:: DATASET EXTRACT ::

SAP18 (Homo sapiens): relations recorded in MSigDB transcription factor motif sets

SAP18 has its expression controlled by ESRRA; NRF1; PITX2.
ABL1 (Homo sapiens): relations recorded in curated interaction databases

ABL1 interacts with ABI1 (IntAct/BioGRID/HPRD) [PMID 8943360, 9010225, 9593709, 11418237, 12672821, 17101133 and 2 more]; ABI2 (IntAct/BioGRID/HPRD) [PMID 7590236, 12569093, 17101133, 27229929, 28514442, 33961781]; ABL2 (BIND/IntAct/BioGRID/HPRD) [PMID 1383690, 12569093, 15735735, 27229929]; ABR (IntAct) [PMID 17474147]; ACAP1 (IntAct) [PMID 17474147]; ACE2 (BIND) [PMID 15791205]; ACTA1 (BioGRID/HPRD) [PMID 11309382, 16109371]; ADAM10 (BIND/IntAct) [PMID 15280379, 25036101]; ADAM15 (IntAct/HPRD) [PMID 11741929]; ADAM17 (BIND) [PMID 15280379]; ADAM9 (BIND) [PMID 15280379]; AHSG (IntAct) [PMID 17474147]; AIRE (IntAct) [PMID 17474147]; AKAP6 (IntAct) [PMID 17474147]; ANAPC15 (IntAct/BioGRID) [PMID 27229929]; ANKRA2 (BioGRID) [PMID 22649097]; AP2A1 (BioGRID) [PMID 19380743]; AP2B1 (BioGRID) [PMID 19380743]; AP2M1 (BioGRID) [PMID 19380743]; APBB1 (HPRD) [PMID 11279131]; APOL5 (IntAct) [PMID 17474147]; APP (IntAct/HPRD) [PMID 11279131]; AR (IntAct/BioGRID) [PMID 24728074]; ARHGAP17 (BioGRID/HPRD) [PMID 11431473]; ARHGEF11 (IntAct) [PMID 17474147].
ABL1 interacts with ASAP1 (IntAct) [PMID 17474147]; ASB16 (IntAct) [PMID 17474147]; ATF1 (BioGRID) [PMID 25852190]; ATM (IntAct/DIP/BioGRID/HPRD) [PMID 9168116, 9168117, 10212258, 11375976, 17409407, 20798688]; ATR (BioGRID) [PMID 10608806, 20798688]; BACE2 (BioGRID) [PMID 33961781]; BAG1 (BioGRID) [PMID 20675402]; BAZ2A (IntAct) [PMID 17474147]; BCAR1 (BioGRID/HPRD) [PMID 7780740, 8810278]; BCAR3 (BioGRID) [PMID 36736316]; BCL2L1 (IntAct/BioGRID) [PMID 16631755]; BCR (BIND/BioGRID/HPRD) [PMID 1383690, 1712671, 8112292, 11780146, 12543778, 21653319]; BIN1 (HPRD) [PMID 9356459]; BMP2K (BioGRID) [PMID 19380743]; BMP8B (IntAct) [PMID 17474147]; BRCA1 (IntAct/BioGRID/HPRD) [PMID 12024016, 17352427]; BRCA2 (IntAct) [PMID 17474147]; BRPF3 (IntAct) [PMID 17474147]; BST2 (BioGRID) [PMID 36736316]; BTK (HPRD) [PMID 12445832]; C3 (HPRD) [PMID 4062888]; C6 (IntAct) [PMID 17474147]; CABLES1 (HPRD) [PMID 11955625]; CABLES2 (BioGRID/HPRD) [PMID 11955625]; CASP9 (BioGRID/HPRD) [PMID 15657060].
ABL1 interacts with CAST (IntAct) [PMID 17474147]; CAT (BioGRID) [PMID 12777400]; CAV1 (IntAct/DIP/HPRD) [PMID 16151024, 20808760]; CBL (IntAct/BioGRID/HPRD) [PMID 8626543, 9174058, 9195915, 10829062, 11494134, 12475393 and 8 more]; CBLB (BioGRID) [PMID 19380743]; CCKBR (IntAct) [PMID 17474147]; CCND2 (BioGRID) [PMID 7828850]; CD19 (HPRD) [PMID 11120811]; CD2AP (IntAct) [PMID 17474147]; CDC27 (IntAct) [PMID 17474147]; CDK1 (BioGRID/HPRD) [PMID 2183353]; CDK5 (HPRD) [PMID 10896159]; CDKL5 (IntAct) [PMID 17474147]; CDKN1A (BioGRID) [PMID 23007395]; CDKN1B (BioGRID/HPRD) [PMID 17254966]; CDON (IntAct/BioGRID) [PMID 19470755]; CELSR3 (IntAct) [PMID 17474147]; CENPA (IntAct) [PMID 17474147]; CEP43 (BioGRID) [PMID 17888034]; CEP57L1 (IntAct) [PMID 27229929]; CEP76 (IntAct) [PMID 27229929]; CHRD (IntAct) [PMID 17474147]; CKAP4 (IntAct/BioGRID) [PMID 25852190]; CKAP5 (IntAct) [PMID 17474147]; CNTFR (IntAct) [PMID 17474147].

:::
:: DATASET EXTRACT ::

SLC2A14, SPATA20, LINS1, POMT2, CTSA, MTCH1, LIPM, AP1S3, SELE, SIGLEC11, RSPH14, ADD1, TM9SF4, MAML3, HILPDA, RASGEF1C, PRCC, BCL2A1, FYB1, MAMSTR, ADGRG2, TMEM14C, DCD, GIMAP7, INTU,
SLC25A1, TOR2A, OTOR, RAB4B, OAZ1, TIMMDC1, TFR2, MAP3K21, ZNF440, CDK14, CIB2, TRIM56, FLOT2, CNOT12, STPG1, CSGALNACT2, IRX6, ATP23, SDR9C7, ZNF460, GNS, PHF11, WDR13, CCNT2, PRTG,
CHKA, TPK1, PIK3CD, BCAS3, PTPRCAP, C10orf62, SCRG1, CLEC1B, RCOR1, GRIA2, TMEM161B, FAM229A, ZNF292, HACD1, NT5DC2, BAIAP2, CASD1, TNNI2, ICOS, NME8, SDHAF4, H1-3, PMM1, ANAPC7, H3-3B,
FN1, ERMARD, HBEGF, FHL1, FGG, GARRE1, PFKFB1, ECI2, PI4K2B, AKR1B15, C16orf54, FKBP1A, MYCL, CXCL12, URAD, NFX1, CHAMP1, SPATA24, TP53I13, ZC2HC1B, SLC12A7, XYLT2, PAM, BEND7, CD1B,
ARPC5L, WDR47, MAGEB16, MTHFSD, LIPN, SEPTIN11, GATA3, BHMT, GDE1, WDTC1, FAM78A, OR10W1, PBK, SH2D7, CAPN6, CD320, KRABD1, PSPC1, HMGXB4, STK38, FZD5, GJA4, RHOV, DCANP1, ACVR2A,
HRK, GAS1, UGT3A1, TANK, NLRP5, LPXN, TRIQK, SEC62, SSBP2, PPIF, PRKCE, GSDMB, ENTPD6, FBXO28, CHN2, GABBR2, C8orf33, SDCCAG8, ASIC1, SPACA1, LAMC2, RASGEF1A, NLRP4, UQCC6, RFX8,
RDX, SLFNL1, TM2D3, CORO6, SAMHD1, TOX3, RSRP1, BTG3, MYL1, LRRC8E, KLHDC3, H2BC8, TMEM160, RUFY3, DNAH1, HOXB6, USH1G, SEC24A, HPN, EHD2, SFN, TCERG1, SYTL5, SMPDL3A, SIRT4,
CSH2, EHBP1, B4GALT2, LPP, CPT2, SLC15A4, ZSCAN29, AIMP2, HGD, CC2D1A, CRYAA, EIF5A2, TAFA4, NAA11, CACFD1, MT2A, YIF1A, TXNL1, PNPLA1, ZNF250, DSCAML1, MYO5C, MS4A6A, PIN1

:::

* **TASK DETAILS**
Go through the records above, find each line with the string "Homo", and copy it.

* **YOUR SOLUTION**
SAP18 (Homo sapiens): relations recorded in MSigDB transcription factor motif sets
ABL1 (Homo sapiens): relations recorded in curated interaction databases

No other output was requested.